== Exercise aim ==
Show every line from the entries that follow which holds the word "poly".

== Provided data ==
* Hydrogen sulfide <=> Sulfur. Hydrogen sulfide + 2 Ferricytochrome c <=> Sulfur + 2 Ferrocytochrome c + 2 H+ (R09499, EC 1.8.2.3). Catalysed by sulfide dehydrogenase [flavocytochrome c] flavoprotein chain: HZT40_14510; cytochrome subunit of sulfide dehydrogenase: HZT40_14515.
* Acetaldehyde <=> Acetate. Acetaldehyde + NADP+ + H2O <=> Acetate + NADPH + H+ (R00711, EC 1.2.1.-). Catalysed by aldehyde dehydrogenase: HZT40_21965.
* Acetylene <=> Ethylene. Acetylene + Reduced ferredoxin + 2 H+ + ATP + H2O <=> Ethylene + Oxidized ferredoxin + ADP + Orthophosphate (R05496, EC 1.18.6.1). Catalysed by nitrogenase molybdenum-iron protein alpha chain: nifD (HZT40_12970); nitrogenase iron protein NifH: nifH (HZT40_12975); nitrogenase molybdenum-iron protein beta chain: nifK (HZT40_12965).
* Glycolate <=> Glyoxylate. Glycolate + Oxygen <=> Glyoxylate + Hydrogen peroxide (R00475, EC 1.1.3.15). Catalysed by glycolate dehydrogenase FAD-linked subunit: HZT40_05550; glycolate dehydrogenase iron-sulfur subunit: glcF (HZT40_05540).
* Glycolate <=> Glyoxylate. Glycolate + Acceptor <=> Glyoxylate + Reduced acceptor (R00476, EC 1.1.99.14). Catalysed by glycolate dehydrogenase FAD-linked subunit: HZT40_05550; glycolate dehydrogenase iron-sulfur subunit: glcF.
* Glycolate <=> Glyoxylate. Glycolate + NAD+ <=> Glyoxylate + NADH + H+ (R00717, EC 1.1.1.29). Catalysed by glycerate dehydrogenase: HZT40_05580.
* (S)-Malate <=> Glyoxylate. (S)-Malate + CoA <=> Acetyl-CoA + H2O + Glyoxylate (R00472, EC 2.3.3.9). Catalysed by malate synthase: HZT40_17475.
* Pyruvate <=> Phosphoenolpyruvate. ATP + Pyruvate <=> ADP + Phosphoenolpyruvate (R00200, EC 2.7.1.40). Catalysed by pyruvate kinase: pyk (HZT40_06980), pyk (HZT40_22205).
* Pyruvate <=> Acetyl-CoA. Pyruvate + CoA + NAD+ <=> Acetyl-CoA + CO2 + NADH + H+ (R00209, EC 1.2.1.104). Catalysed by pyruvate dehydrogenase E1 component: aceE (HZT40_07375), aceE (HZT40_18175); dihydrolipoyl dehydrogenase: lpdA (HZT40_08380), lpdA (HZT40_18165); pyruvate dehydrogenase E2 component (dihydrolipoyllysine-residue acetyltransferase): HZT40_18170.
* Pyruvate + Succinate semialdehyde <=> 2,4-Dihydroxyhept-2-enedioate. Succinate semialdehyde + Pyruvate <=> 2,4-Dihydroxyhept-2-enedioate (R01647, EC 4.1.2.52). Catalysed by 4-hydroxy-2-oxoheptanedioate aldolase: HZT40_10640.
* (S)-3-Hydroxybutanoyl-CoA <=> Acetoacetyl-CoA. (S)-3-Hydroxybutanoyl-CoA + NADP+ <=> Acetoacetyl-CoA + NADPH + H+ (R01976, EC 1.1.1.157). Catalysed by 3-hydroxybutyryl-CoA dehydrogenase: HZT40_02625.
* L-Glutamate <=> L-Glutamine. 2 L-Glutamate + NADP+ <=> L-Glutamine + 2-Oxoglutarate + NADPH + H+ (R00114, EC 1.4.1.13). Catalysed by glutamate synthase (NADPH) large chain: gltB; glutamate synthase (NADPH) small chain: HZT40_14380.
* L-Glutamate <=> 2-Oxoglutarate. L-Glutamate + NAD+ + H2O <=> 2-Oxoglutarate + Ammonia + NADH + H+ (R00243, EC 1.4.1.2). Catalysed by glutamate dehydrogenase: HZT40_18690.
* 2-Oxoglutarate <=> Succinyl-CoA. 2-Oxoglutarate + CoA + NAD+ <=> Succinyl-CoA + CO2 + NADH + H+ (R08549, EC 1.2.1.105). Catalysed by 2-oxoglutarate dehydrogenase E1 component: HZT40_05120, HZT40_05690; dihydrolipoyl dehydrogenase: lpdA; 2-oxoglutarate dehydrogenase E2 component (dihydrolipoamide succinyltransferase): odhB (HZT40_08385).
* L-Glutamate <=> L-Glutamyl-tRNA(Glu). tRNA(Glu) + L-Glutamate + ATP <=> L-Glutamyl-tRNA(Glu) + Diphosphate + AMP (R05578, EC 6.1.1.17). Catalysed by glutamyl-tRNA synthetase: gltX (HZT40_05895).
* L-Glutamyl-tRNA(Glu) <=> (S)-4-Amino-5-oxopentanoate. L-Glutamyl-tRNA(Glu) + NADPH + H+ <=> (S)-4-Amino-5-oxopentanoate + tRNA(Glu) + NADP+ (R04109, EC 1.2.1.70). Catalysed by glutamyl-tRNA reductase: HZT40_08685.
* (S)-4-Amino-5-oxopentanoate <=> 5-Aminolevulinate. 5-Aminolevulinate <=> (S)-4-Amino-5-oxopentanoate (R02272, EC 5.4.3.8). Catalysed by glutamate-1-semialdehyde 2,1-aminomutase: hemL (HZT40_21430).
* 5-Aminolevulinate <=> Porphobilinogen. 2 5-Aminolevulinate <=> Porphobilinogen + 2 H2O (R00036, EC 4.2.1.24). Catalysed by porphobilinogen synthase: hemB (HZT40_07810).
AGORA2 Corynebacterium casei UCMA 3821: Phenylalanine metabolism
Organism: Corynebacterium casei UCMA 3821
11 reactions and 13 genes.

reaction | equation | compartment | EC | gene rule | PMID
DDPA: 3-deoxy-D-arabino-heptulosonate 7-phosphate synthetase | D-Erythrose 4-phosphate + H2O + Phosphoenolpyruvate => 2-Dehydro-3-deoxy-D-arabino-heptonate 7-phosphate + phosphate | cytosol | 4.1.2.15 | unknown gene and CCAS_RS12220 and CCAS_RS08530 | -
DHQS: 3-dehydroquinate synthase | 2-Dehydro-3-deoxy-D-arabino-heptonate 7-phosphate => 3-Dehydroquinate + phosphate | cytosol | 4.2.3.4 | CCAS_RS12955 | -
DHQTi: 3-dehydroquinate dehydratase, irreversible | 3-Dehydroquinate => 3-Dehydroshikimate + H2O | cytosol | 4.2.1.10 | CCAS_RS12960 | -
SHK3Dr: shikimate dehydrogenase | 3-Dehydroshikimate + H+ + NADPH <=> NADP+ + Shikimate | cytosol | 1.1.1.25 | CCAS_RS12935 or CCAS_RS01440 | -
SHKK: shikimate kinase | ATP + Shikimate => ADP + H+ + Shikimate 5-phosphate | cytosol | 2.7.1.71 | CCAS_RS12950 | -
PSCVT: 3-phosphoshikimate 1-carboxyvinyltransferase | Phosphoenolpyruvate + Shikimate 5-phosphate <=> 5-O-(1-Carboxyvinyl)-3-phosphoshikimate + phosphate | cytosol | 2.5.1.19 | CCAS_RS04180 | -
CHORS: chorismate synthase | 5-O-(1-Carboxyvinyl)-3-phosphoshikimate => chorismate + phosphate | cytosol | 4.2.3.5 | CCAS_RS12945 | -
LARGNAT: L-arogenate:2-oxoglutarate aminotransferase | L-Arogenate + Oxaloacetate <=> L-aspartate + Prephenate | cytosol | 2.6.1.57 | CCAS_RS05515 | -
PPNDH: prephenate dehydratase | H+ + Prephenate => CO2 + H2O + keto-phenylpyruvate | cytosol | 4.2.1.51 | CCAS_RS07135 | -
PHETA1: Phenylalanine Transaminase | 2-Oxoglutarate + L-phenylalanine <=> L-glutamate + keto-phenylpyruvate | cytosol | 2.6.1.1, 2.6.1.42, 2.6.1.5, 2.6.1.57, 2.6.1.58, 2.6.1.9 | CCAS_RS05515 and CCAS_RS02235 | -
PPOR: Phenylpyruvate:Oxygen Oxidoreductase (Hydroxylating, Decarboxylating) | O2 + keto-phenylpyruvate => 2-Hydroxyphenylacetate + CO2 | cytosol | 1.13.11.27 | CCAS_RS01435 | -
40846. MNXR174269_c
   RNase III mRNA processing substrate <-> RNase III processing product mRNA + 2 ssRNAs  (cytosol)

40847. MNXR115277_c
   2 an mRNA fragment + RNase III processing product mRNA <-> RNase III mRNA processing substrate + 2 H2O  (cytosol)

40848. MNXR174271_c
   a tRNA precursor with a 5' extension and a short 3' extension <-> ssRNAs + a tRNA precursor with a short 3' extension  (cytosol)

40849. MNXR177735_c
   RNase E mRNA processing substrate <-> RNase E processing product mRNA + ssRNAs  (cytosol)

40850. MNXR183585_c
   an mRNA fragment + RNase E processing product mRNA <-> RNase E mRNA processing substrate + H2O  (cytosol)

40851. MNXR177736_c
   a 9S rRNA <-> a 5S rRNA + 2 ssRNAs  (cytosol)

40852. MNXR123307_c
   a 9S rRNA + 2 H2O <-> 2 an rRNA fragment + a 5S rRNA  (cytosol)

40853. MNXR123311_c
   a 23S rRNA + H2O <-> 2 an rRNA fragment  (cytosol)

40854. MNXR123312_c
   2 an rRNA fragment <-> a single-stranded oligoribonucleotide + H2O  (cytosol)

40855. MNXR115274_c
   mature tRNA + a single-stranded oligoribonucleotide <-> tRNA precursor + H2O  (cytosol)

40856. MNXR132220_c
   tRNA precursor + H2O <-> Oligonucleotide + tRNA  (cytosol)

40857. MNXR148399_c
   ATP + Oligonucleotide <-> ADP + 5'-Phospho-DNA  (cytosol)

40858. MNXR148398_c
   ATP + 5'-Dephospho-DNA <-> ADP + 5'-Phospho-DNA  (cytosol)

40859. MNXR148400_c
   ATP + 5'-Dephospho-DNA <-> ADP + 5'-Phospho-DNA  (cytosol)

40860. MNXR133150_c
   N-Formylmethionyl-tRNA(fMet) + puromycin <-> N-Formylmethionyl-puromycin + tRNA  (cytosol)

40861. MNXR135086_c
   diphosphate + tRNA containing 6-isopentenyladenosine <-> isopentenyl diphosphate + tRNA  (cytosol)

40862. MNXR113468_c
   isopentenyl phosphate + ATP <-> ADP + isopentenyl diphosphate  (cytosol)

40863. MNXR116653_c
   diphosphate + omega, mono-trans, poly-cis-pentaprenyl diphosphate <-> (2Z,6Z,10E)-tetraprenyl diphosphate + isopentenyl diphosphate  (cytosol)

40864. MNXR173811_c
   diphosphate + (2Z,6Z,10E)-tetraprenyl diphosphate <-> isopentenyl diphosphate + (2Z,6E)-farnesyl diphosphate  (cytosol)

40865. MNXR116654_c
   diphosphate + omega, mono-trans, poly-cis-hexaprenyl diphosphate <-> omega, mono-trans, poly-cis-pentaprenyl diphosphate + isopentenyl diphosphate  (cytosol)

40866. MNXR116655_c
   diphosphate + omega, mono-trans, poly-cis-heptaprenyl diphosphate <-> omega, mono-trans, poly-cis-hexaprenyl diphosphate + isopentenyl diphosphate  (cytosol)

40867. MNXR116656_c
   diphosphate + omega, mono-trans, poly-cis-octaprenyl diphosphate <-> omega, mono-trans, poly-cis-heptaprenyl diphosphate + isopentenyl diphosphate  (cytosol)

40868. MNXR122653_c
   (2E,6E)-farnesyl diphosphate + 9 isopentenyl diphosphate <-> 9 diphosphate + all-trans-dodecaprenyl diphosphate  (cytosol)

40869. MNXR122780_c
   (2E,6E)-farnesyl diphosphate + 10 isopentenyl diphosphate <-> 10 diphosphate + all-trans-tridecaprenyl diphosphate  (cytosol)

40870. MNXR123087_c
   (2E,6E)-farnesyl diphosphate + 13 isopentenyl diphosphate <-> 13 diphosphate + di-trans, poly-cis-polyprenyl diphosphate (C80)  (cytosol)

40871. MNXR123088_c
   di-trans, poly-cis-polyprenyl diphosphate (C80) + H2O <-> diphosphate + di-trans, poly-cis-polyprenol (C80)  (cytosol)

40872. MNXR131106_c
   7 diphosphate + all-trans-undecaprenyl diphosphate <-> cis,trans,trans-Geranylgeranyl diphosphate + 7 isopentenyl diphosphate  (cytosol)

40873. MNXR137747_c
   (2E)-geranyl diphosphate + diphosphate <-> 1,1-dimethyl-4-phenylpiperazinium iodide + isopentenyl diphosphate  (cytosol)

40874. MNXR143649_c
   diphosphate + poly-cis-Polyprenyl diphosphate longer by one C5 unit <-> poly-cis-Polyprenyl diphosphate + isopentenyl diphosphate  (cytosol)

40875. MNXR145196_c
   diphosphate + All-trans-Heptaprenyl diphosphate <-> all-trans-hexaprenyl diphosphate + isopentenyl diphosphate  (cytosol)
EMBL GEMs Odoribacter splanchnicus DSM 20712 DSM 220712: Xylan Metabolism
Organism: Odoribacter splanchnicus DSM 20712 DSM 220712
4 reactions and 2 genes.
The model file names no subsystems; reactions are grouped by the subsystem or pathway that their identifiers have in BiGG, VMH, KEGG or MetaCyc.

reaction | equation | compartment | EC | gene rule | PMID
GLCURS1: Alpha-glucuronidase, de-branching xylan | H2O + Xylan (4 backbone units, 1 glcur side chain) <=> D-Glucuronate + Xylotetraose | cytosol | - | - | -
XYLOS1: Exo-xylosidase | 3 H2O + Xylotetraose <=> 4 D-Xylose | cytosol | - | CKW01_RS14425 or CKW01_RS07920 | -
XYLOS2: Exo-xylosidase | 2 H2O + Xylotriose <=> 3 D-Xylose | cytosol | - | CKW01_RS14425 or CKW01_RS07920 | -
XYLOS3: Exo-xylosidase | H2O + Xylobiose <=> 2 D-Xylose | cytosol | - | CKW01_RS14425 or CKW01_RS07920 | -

== Answer for the task ==
   diphosphate + omega, mono-trans, poly-cis-pentaprenyl diphosphate <-> (2Z,6Z,10E)-tetraprenyl diphosphate + isopentenyl diphosphate  (cytosol)
   diphosphate + omega, mono-trans, poly-cis-hexaprenyl diphosphate <-> omega, mono-trans, poly-cis-pentaprenyl diphosphate + isopentenyl diphosphate  (cytosol)
   diphosphate + omega, mono-trans, poly-cis-heptaprenyl diphosphate <-> omega, mono-trans, poly-cis-hexaprenyl diphosphate + isopentenyl diphosphate  (cytosol)
   diphosphate + omega, mono-trans, poly-cis-octaprenyl diphosphate <-> omega, mono-trans, poly-cis-heptaprenyl diphosphate + isopentenyl diphosphate  (cytosol)
   (2E,6E)-farnesyl diphosphate + 13 isopentenyl diphosphate <-> 13 diphosphate + di-trans, poly-cis-polyprenyl diphosphate (C80)  (cytosol)
   di-trans, poly-cis-polyprenyl diphosphate (C80) + H2O <-> diphosphate + di-trans, poly-cis-polyprenol (C80)  (cytosol)
   diphosphate + poly-cis-Polyprenyl diphosphate longer by one C5 unit <-> poly-cis-Polyprenyl diphosphate + isopentenyl diphosphate  (cytosol)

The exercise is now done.